There are some truly cruel and evil people that have gone before us and that are here with us today.

Czechmade said...

Also you might suspect that the guy responsible is more important for viewing the crime - Hitler Central European versus Stalin Russian.

The victims often hailed from the same area - Eastern Jews all over Europe were very close to the Ukrainians historically/geographically.

To exagerate a bit - we identify ourselves subconsciously more with Hitler than Stalin?
Here we identify more with the missing Jew - a possible neighbour than with the missing Ukrainian...

Interesting is also that Ukrainians and Armenians living abroad refer to themselves as "diaspora".

Homophobic Horse said...

"I know many suffered horrific deaths, but the horrific death of a 'Jew' is no more horrific than say the horrific death of a Ukranian because both were sought out for death - one for being a 'Jew' and one for being a Ukranian.

I feel for all who have suffered - I do not put one person or a group of people above another...that's all.

There are some truly cruel and evil people that have gone before us and that are here with us today."


The Ukraine Famine is still a poorly understood and unpublicised phenomenon. Probably because it was a successful genocide. Along with the Baltic nations.

Zenster said...

Joanne: ... you cannot compare the suffering of a people against the suffering of another people because there will always be people amongst each group who will have suffered far more.
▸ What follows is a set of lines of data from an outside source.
- [Aroclors co-treated with Hydrocarbons, Chlorinated co-treated with Hexachlorocyclohexane co-treated with Toxaphene co-treated with Chlordan] results in increased expression of PRMT7 mRNA (PMID 37528559)
- [Aroclors co-treated with Hydrocarbons, Chlorinated co-treated with Hexachlorocyclohexane co-treated with Toxaphene co-treated with Chlordan] results in increased expression of PRPF19 mRNA (PMID 37528559)
- [Aroclors co-treated with Hydrocarbons, Chlorinated co-treated with Hexachlorocyclohexane co-treated with Toxaphene co-treated with Chlordan] results in increased expression of PRPS1B mRNA (PMID 37528559)
- [Aroclors co-treated with Hydrocarbons, Chlorinated co-treated with Hexachlorocyclohexane co-treated with Toxaphene co-treated with Chlordan] results in increased expression of PSAP mRNA (PMID 37528559)
- [Aroclors co-treated with Hydrocarbons, Chlorinated co-treated with Hexachlorocyclohexane co-treated with Toxaphene co-treated with Chlordan] results in decreased expression of PSD2 mRNA (PMID 37528559)
- [Aroclors co-treated with Hydrocarbons, Chlorinated co-treated with Hexachlorocyclohexane co-treated with Toxaphene co-treated with Chlordan] results in increased expression of PSMC4 mRNA (PMID 37528559)
- [Aroclors co-treated with Hydrocarbons, Chlorinated co-treated with Hexachlorocyclohexane co-treated with Toxaphene co-treated with Chlordan] results in increased expression of PSMD12 mRNA (PMID 37528559)
- [Aroclors co-treated with Hydrocarbons, Chlorinated co-treated with Hexachlorocyclohexane co-treated with Toxaphene co-treated with Chlordan] results in increased expression of PTPA mRNA (PMID 37528559)
- [Aroclors co-treated with Hydrocarbons, Chlorinated co-treated with Hexachlorocyclohexane co-treated with Toxaphene co-treated with Chlordan] results in decreased expression of PTPN21 mRNA (PMID 37528559)
- [Aroclors co-treated with Hydrocarbons, Chlorinated co-treated with Hexachlorocyclohexane co-treated with Toxaphene co-treated with Chlordan] results in increased expression of QARS1 mRNA (PMID 37528559)
Pathway figure: Arabidopsis PSEUDO-RESPONSE REGULATOR7 Is a Signaling Intermediate in Phytochrome-Regulated Seedling Deetiolation and Phasing of the Circadian Clock
Paper: Arabidopsis PSEUDO-RESPONSE REGULATOR7 Is a Signaling Intermediate in Phytochrome-Regulated Seedling Deetiolation and Phasing of the Circadian Clock. Karen A. Kaczorowski, et al. Plant Cell. 2003 Nov;15(11):2654-2665. PMC280569, F7
Automatic matches of the figure's words to Homo sapiens gene names (unchecked): TNFSF14, TRNT1, PRR7

Caption: Model of the Proposed PRR7 Function in Phytochrome-Regulated Seedling Deetiolation and Phasing of the Circadian Oscillator.Light perceived by phytochromes induces both seedling deetiolation and oscillations in expression of the central clock–component genes CCA1, LHY, and TOC1. PRR7 acts positively in the pathway that controls seedling photomorphogenesis but negatively in the circadian cycle by transiently repressing or delaying CCA1 and LHY expression during a temporally defined window and by antagonizing or repressing the promotive activity of TOC1. PRR7 expression also is controlled by the circadian clock.
map2k5 (ZFIN:ZDB-GENE-030131-1517)
GO-CAM causal activity model. Organism: Danio rerio.

Annotated activities:
- map2k5 acts causally upstream of or within brain development [mutant phenotype: PMID 24995868]
Reaction: FMNH2 (MNXM1107623) + 2 Iron(III) chelated carboxymycobactin T (R=8 carbon, final carbon is carboxyl group) (MNXM11903) = FMN (MNXM1364147) + 2 Fe(2+) (MNXM1370983) + 2 Carboxymycobactin T (R=8 carbon, final carbon is carboxyl group) (MNXM8372)
Not balanced or not checked.
Compounds:
- FMNH2 (MNXM1107623; chebi:57618), C17H21N4O9P, charge -2, SMILES CC1=C(C)C=C2C(=C1)NC1=C(NC(=O)NC1=O)N2C[C@H](O)[C@H](O)[C@H](O)COP(=O)([O-])[O-]
- Iron(III) chelated carboxymycobactin T (R=8 carbon, final carbon is carboxyl group) (MNXM11903; biggM:fcmcbtt)
- FMN (MNXM1364147; chebi:17621), C17H21N4O9P, charge 0, SMILES CC1=C(C)C=C2C(=C1)N=C1C(=O)NC(=O)N=C1N2C[C@H](O)[C@H](O)[C@H](O)COP(=O)(O)O
- Fe(2+) (MNXM1370983; chebi:29033), Fe, charge 2, SMILES [Fe+2]
- Carboxymycobactin T (R=8 carbon, final carbon is carboxyl group) (MNXM8372; biggM:cmcbtt)

The same reaction in each source database:
- BiGG: 2 Fe2+ mitochondria + FMN C17H19N4O9P + 2 H+ + 2 Carboxymycobactin T (R=8 carbon, final carbon is carboxyl group) = Reduced FMN + 2 Iron(III) chelated carboxymycobactin T (R=8 carbon, final carbon is carboxyl group)

Names: Carboxymycobactin reductase fmn

Source identifiers: BiGG CMCBTFR2
MetaNetX MNXR155308
Pathway figure: Modeling Catecholaminergic Polymorphic Ventricular Tachycardia using Induced Pluripotent Stem Cell-derived Cardiomyocytes.
Paper: Modeling Catecholaminergic Polymorphic Ventricular Tachycardia using Induced Pluripotent Stem Cell-derived Cardiomyocytes. Atara Novak, et al. Rambam Maimonides Med J. 2012 Jul;3(3):e0015. PMC3678817, F1

Caption: Ca2+-induced Ca2+ release (CICR), store overload-induced Ca2+ release (SOICR), and triggered arrhythmia.The left part of the diagram (in blue) depicts the mechanism of CICR, in which an action potential activates the voltage-dependent L-type Ca2+ channel, leading to a small Ca2+ influx. This Ca2+ entry opens the RyR2 channel in the sarcoplasmic reticulum (SR), resulting in SR Ca2+ release and muscle contraction. The right part of the diagram (in red) denotes the mechanism of SOICR, in which spontaneous SR Ca2+ release or Ca2+ spillover occurs under conditions of SR Ca2+ overload caused, for example, by stress via the β-adrenergic receptor (b-AR)/protein kinase A (PKA)/phospholamban (PLB) signaling pathway. SOICR can activate the Na+/Ca2+ exchanger (Na/CaX), which, in turn, can lead to delayed afterdepolarizations (DADs) and triggered activities. Reprinted from Priori and Chen with permission.
CASP2 (Homo sapiens): relations recorded in Comparative Toxicogenomics Database
This database curates links between chemicals and genes. Its gene-to-gene pairs are inferred by rule, often only because both genes are linked to the same chemical, so the cited papers may not show a direct effect.

CASP2 changes the state of BAK1 [PMID 16617056]; BAX [PMID 16617056]; CASP9 [PMID 18723477]; PRKCD; PTK2 [PMID 22002103].
CASP2 has its expression controlled by CD274 [PMID 29960019]; ESR2 [PMID 20623183]; LEP; SUMO1 [PMID 29242151].
CASP2 has its state changed by ABCB1 [PMID 14757846, 15861398]; ABCG2 [PMID 12869632, 14757846, 19232821]; AKR1B1 [PMID 14757846, 37257577]; MUC1 [PMID 17308071, 30041514]; SLC22A4 [PMID 14757846, 37453608]; SLC22A5 [PMID 14757846, 37453608]; SLC29A4 [PMID 14757846, 37453608]; SLC31A1 [PMID 10663630, 25594011]; SLC9A1 [PMID 14757846]; SLCO1B1 [PMID 16534140, 19054763, 22022402]; SLCO1B3 [PMID 16534140, 19054763]; SOD2 [PMID 18852132]; SULT2A1 [PMID 19054763]; TNFSF10 [PMID 19939880]; TP53 [PMID 19812371].
CASP2 is affected by (+)-catechin [PMID 24763279]; (-)-citrinin [PMID 30428381]; (-)-demecolcine [PMID 23649840]; (R)-homocamptothecin [PMID 14757846]; (S)-naringenin [PMID 36235125]; 17beta-estradiol [PMID 15598610, 20106945, 21632981, 21826169]; 2,3,7,8-tetrachlorodibenzodioxine [PMID 21570461, 22574217]; 3,3',5,5'-tetraiodothyroacetic acid [PMID 35151786]; 3-chloropropane-1,2-diol [PMID 27732882]; 4,4'-sulfonyldiphenol [PMID 31601247]; 4-hydroxyphenyl retinamide [PMID 16972258]; 5-fluorouracil [PMID 34151400]; Arsenic [PMID 19962721, 27838757]; Arsenic Trioxide [PMID 9801394, 17530438, 31207538]; CD437 [PMID 9343396]; CGP 52608 [PMID 28238834]; Cinobufotalin [PMID 22898211]; Clonidine [PMID 28115640]; Delta(9)-tetrahydrocannabinol [PMID 29691375]; Docetaxel [PMID 17308071, 19715609]; Glyphosate [PMID 31295307]; N(alpha)-methyl-L-tryptophan [PMID 31054353]; N-[2-amino-6-[(4-fluorophenyl)methylamino]-3-pyridinyl]carbamic acid ethyl ester [PMID 9804146]; N-acetyl-L-cysteine [PMID 30408460]; NS-398 [PMID 29242151].
CASP2 is affected by Resveratrol [PMID 15763656, 16617056, 18089832, 25436977, 25667456, 29242151]; Terfenadine [PMID 16569656]; U0126 [PMID 21616090]; actinomycin D [PMID 10663630]; amsacrine [PMID 14757846]; anthra[1,9-cd]pyrazol-6(2H)-one [PMID 17317842]; benzo[a]pyrene [PMID 28651000, 32234424]; bis(2-chloroethyl) sulfide [PMID 16738803]; bisphenol A [PMID 21786754, 21826169, 25181051, 30816183, 32528016, 33221593 and 3 more]; bortezomib [PMID 15509775, 16446371, 18723477]; brefeldin A [PMID 18723477]; butan-1-ol [PMID 29432896]; butanal [PMID 26079696]; cadmium atom [PMID 35301059]; cadmium dichloride [PMID 12160620, 19426795, 31207538]; caffeine [PMID 16777994, 35688186]; camptothecin [PMID 14757846]; cannabidiol [PMID 30096889]; capsaicin [PMID 19939880]; carbamazepine [PMID 24752500]; casticin [PMID 27862857]; chelerythrine [PMID 26124276]; chromium(6+) [PMID 15831465]; cisplatin [PMID 10663630, 20623183]; copper(II) sulfate [PMID 19549813].
CASP2 is affected by coumarin [PMID 35688186]; curcumin [PMID 16101141]; cyclosporin A [PMID 25562108]; diclofenac [PMID 16388830, 24752500]; dicrotophos [PMID 28302478]; diepoxybutane [PMID 29792945]; diethyl maleate [PMID 11875189]; dimethylarsinic acid [PMID 23994116]; doxorubicin [PMID 14757846, 15917298, 19801490, 22609468, 30769864]; epichlorohydrin [PMID 29792945]; ethanol [PMID 29432896]; etoposide [PMID 14757846]; flavanones [PMID 21616090]; gardenin B [PMID 27423764]; hydrogen peroxide [PMID 18951874, 28400100]; isobutanol [PMID 29432896]; leflunomide [PMID 28988120]; lithocholic acid [PMID 19054763]; lovastatin [PMID 12933658, 16234849]; mechlorethamine [PMID 16738803]; methotrexate [PMID 24449571]; methyl 4alpha-methylergost-8,24(28)-diene-3,11-dion-26-oate [PMID 20557081]; methyl methanesulfonate [PMID 23649840]; mitoxantrone [PMID 14757846]; norfloxacin [PMID 32320760].
CASP2 is affected by ochratoxin A [PMID 30428381]; oxybuprocaine [PMID 27590991]; paraquat [PMID 18836921]; phenylephrine [PMID 31605733]; picoxystrobin [PMID 33512557]; podophyllotoxin [PMID 21916509]; polychlorobiphenyl [PMID 21334430]; propylparaben [PMID 24481588]; pyrethrins [PMID 35321623]; quercetin [PMID 22555976]; silibinin [PMID 16777994]; sirolimus [PMID 15767555]; sodium arsenite [PMID 12760830, 19072884, 21642427]; sodium chloride [PMID 23634900]; sodium cyanate [PMID 28400100]; staurosporine [PMID 10663630, 26124276]; thapsigargin [PMID 16388830]; theophylline [PMID 18951874]; topotecan [PMID 19812371]; tunicamycin [PMID 16388830, 22378314]; valproic acid [PMID 25979313]; vorinostat [PMID 15897598]; zoledronic acid [PMID 19036117].
CASP2 is in a complex with RORA.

My point was not entirely about human suffering, which has been a historical constant throughout our species' existence. I also attempted to agree with you when I noted how, "starving Ukranians suffered every bit as much".

It is not so much the vast suffering of the Holocaust that singles it out but the concentrated—in every sense of the word—nature of its inhumanity. Again, not the suffering but the abject inhumanity perpetrated by the Nazis. Both in variety and depth, Hitler’s minions demonstrated a disturbing capacity for cruelty and innovative slaughter that distinguishes the Holocaust as unique.

Nowhere do I downplay the 20th Century’s other genocides. I have personally laid flowers at the Tsitsernakaberd (Fortress of Swallows), memorial in Yerevan where Armenia remembers its own horrific loss.

HH: The Ukraine Famine is still a poorly understood and unpublicised phenomenon.

This may well be another explanation why. The world has yet to gain even a remote understanding of the institutionalized brutality and misery wrought upon so much of the Soviet Union’s citizenry. The Iron Curtain hid from prying Western eyes much of the slaughter and depravity that went on in the name of the Scientifically Planned Society™.

Quite the opposite is true with respect to the Holocaust. The Nazis were absolute sticklers for detail and documentation. As a consequence, there exists a much larger and more public record of the Third Reich’s monstrous apparatus than there does of any other preceding or subsequent genocide.

Again, nothing changes the fact that all victims of these various genocides suffered on an unimaginable scale. Still, the Nazi’s finely tuned war machine exhibited—not just extreme diligence and creativity—but a unsurpassed degree of such depraved indifference that it eclipses other less well-calculated mass murders simply by nature of its business-like operation.

Czechmade said...

Zenster,
you did not read enough about Stalin.
Re extreme diligence and creativity.

Zenster said...

Czechmade: ... you did not read enough about Stalin.
Re extreme diligence and creativity.


Stalin was not under direct physical and military attack at the time of his atrocities. Therefore, he had all the time in the world to commit his various heinous crimes against humanity.

The Nazis were made well aware of the time pressure and strategic consequences that their human meat grinder relied upon.

They upped the death rate in ways that defied ordinary human imagination and that is my overarching point, even if no one else wants to recognize it.

That Muslims are willing to resurrect the most soulless murder machine in history speaks volumes about the mindless and conscienceless nature of Islamic genocide.

Abovenall, that remains my central point.